→ What the task asks
Your job with the data below is to output exactly the lines from the one holding "protein: accB (ABWH89_16960)." down to the one holding "Fatty acid biosynthesis, elongation (M00083)", both included, and no others.

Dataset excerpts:
>>>
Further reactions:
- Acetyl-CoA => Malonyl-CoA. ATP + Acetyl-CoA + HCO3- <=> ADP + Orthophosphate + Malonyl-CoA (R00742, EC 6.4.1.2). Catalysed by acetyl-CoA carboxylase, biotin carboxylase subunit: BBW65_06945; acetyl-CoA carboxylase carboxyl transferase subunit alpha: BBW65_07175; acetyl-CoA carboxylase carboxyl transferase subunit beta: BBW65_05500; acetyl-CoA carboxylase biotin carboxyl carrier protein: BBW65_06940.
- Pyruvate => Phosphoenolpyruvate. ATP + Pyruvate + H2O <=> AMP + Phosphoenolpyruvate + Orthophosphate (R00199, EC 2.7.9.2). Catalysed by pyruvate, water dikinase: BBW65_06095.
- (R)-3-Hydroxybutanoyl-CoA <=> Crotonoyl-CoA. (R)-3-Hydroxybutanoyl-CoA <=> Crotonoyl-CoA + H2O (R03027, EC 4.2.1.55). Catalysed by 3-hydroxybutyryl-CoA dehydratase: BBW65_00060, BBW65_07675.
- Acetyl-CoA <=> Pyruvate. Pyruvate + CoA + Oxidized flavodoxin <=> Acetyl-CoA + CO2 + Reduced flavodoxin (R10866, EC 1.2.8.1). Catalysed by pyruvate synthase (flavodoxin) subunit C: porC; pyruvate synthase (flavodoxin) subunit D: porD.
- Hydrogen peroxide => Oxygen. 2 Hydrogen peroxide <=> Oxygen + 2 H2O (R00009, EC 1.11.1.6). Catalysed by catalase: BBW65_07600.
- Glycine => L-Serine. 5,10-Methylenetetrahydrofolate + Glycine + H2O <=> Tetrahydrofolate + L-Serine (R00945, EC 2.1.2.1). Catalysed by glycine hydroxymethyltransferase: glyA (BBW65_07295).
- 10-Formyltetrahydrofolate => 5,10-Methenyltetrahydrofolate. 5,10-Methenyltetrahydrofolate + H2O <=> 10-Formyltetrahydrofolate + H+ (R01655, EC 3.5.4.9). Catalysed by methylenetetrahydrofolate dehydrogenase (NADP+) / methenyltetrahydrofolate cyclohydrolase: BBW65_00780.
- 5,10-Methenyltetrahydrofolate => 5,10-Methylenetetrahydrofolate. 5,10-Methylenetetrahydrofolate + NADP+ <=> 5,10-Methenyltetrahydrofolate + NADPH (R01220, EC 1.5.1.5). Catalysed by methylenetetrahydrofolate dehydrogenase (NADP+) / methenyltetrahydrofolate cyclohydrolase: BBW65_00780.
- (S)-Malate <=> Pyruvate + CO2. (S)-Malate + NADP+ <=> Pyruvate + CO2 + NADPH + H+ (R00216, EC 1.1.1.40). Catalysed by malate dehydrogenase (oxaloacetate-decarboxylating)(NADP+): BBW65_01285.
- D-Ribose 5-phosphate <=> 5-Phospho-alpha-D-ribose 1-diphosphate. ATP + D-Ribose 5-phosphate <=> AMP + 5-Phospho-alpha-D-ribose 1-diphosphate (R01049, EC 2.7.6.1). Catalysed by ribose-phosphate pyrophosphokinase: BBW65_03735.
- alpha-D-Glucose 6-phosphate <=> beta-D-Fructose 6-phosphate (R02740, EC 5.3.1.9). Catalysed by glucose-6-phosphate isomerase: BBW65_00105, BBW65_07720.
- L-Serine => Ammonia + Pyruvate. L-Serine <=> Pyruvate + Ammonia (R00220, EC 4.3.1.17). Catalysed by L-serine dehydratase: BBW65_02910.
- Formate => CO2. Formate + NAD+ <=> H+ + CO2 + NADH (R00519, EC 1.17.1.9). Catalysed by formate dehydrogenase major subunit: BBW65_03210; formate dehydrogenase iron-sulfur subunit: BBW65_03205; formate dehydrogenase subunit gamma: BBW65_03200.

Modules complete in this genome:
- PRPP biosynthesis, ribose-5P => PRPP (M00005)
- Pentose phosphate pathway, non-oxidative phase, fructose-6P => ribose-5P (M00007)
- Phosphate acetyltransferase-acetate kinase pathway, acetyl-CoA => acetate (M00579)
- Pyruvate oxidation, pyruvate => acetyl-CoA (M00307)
<<<
>>>
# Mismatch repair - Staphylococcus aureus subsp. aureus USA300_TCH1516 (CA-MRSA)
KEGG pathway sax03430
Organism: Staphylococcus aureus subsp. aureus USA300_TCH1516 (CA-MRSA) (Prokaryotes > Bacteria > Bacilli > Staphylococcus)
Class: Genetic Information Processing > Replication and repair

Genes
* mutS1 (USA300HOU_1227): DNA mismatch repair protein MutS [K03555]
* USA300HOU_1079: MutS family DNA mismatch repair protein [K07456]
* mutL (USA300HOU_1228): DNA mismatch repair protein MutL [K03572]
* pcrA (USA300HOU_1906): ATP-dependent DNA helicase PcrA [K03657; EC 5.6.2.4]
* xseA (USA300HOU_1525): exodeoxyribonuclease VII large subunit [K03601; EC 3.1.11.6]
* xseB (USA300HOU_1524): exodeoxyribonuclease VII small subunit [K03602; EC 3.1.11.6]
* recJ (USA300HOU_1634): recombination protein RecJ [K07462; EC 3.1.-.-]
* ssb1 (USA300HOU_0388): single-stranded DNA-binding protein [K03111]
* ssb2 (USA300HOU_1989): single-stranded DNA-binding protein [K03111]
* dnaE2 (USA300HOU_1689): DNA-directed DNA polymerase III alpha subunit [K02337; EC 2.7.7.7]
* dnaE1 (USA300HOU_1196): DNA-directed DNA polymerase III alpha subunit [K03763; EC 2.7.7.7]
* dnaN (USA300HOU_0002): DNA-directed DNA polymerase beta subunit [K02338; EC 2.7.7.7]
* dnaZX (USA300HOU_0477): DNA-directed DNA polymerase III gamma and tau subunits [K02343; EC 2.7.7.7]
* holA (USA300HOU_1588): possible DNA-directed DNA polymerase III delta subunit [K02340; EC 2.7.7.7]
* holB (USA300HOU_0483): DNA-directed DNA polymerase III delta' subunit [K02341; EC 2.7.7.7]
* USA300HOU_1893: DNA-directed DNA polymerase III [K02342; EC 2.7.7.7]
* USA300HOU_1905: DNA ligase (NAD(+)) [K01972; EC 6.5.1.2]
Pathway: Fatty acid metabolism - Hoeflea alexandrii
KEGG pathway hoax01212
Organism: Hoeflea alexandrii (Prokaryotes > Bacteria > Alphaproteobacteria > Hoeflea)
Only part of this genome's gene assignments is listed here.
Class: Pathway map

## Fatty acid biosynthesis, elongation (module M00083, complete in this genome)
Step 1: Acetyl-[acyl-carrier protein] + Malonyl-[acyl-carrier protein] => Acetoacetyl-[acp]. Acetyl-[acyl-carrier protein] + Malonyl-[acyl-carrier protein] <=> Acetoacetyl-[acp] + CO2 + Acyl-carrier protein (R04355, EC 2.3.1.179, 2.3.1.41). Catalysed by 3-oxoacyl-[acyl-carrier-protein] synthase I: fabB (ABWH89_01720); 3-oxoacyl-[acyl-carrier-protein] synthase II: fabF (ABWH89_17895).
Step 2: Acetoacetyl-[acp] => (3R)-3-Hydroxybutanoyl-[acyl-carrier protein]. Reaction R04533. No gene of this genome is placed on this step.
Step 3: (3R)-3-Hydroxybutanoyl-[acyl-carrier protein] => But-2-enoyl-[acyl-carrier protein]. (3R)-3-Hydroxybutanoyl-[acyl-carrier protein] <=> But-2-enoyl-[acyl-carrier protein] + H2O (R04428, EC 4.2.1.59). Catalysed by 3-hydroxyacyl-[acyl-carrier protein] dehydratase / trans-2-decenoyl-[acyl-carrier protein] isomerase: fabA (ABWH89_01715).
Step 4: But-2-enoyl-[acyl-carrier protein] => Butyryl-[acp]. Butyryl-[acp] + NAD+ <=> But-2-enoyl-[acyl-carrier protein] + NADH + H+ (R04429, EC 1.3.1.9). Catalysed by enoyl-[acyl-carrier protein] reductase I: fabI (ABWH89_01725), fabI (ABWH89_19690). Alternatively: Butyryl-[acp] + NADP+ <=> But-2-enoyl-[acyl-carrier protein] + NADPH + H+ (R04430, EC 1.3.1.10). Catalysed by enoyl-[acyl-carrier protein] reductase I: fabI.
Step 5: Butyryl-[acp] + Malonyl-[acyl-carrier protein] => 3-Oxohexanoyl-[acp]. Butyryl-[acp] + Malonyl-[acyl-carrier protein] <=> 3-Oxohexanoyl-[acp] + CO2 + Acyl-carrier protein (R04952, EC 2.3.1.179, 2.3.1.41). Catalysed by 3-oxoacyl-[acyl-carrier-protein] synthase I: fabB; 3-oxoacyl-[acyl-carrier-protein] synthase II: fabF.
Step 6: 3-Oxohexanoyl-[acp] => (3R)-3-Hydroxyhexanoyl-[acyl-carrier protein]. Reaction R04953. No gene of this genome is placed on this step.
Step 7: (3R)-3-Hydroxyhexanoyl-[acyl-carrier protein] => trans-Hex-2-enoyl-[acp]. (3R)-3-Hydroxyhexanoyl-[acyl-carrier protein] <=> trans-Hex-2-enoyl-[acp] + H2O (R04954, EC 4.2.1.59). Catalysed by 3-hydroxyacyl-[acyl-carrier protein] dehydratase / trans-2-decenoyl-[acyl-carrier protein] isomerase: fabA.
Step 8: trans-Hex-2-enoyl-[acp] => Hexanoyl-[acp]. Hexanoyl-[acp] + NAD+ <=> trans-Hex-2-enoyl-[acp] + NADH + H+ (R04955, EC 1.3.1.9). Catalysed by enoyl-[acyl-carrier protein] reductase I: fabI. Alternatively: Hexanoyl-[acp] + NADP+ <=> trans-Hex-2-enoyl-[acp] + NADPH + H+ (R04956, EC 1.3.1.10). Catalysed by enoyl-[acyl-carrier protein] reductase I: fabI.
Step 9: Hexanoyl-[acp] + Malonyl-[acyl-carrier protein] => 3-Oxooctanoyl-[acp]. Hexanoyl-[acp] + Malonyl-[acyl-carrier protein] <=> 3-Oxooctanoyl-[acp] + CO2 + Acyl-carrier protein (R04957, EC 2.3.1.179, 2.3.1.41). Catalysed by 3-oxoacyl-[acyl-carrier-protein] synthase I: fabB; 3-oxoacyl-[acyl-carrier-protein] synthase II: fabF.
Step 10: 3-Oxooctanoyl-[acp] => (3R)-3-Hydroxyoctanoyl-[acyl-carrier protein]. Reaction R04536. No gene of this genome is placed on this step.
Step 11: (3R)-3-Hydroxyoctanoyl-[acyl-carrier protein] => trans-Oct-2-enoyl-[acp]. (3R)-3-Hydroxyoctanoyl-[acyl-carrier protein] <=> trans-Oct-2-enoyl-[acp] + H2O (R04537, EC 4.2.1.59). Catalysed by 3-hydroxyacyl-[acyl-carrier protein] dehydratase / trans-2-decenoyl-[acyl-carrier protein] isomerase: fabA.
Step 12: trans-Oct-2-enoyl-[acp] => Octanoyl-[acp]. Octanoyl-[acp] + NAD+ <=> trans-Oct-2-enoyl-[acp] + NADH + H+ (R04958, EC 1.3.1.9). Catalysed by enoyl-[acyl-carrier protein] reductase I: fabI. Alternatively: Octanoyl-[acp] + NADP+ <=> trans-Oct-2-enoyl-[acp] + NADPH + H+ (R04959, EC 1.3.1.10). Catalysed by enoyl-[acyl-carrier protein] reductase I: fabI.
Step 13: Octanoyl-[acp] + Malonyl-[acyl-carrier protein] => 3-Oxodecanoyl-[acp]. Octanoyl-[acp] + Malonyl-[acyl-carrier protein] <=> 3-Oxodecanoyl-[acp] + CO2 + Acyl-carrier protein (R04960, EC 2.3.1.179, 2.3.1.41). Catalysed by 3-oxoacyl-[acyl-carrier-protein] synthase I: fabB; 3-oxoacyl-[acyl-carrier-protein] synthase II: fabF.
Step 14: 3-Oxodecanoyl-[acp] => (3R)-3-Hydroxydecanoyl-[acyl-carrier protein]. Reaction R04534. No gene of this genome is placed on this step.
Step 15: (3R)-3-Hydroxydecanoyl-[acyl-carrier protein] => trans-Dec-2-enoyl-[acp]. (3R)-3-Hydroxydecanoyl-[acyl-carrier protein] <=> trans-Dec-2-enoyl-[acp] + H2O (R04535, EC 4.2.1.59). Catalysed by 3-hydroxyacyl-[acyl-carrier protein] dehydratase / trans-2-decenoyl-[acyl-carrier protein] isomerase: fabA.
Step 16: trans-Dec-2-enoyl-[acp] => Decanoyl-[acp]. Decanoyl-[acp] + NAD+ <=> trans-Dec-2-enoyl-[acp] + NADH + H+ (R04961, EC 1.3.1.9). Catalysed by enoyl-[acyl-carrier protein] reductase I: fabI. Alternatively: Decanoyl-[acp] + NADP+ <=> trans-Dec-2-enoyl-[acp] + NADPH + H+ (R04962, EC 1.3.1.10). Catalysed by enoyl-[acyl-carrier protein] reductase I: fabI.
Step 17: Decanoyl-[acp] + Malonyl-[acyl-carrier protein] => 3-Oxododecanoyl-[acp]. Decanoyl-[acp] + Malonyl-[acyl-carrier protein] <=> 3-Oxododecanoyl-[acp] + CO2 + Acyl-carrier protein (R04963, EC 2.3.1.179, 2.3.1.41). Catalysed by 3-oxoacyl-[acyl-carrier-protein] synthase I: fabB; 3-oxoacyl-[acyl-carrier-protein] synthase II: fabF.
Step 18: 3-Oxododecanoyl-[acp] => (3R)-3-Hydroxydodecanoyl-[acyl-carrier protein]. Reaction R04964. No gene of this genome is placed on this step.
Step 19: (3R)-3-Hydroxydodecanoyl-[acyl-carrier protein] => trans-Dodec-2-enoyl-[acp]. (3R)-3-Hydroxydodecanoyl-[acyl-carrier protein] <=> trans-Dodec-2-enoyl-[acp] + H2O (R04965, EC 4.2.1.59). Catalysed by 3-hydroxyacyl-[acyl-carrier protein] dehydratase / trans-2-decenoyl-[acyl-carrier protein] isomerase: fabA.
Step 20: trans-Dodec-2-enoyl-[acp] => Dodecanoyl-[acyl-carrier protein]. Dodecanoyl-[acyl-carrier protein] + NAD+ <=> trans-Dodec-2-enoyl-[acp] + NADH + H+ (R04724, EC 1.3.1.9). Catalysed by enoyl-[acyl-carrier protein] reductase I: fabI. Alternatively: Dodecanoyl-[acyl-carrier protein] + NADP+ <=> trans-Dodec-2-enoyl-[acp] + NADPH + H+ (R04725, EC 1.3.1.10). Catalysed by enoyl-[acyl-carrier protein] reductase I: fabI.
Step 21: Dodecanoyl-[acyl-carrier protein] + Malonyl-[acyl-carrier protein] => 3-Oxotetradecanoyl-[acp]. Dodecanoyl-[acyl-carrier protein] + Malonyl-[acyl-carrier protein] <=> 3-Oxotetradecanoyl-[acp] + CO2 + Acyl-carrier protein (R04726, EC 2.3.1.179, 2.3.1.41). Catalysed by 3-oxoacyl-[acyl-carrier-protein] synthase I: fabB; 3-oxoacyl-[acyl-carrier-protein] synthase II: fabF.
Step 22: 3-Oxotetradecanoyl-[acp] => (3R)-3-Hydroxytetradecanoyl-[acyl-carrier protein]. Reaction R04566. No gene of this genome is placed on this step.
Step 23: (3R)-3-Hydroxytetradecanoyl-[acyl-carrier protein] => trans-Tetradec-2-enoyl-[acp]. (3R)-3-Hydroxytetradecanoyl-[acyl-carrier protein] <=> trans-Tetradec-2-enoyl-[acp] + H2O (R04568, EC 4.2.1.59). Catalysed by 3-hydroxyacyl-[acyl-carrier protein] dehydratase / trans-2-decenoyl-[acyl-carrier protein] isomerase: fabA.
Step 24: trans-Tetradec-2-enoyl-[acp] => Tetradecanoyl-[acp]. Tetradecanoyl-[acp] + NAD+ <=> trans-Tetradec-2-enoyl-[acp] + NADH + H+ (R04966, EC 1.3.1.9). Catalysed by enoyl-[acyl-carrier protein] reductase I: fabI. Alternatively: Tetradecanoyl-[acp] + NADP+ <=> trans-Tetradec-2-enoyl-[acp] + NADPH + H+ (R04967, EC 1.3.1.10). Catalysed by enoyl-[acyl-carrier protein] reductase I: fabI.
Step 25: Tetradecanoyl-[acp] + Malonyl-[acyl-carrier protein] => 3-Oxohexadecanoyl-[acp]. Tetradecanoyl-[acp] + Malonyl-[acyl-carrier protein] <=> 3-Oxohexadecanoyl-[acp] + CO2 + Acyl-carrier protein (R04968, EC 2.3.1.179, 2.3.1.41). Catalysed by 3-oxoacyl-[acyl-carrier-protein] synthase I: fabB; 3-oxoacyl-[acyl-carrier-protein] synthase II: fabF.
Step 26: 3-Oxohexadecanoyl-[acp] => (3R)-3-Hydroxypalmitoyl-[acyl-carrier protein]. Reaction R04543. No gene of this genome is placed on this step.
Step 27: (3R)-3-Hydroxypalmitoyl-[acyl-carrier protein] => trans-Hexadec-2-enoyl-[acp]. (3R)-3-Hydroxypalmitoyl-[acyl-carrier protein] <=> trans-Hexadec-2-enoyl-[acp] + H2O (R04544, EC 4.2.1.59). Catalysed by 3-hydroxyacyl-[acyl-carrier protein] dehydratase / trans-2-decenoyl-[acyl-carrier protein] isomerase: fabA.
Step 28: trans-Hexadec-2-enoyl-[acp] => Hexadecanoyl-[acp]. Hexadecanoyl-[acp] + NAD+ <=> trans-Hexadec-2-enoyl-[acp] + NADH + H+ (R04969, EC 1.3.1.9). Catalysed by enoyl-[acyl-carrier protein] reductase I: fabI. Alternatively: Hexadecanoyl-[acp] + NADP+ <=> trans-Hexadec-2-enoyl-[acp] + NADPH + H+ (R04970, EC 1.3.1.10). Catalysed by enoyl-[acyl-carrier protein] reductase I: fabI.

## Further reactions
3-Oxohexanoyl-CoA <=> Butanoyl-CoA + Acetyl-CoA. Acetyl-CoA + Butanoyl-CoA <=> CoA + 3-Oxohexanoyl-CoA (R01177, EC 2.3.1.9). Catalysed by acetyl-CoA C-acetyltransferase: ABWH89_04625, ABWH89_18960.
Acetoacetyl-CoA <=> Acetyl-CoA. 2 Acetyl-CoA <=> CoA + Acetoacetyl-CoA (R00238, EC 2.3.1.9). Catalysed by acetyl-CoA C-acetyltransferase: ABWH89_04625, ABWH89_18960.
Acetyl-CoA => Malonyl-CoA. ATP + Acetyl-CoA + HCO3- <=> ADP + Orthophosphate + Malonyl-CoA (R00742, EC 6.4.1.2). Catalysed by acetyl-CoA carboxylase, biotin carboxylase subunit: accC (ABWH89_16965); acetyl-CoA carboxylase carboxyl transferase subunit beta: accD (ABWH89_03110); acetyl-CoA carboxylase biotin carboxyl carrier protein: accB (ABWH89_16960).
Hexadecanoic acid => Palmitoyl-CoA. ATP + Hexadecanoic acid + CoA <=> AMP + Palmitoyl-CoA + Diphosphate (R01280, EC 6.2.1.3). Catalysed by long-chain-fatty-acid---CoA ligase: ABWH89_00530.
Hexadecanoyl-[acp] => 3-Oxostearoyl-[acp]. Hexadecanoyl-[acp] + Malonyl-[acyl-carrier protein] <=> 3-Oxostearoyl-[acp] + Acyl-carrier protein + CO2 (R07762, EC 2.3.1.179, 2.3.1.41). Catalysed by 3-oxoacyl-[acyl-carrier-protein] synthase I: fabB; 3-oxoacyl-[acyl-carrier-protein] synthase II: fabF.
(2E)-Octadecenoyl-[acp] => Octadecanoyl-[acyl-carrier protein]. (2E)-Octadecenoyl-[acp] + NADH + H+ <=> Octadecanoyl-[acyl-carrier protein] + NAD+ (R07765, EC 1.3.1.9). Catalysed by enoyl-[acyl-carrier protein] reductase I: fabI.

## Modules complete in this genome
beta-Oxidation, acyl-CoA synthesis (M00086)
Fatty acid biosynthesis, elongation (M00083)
<<<
→ Completed exercise
Acetyl-CoA => Malonyl-CoA. ATP + Acetyl-CoA + HCO3- <=> ADP + Orthophosphate + Malonyl-CoA (R00742, EC 6.4.1.2). Catalysed by acetyl-CoA carboxylase, biotin carboxylase subunit: accC (ABWH89_16965); acetyl-CoA carboxylase carboxyl transferase subunit beta: accD (ABWH89_03110); acetyl-CoA carboxylase biotin carboxyl carrier protein: accB (ABWH89_16960).
Hexadecanoic acid => Palmitoyl-CoA. ATP + Hexadecanoic acid + CoA <=> AMP + Palmitoyl-CoA + Diphosphate (R01280, EC 6.2.1.3). Catalysed by long-chain-fatty-acid---CoA ligase: ABWH89_00530.
Hexadecanoyl-[acp] => 3-Oxostearoyl-[acp]. Hexadecanoyl-[acp] + Malonyl-[acyl-carrier protein] <=> 3-Oxostearoyl-[acp] + Acyl-carrier protein + CO2 (R07762, EC 2.3.1.179, 2.3.1.41). Catalysed by 3-oxoacyl-[acyl-carrier-protein] synthase I: fabB; 3-oxoacyl-[acyl-carrier-protein] synthase II: fabF.
(2E)-Octadecenoyl-[acp] => Octadecanoyl-[acyl-carrier protein]. (2E)-Octadecenoyl-[acp] + NADH + H+ <=> Octadecanoyl-[acyl-carrier protein] + NAD+ (R07765, EC 1.3.1.9). Catalysed by enoyl-[acyl-carrier protein] reductase I: fabI.

## Modules complete in this genome
beta-Oxidation, acyl-CoA synthesis (M00086)
Fatty acid biosynthesis, elongation (M00083)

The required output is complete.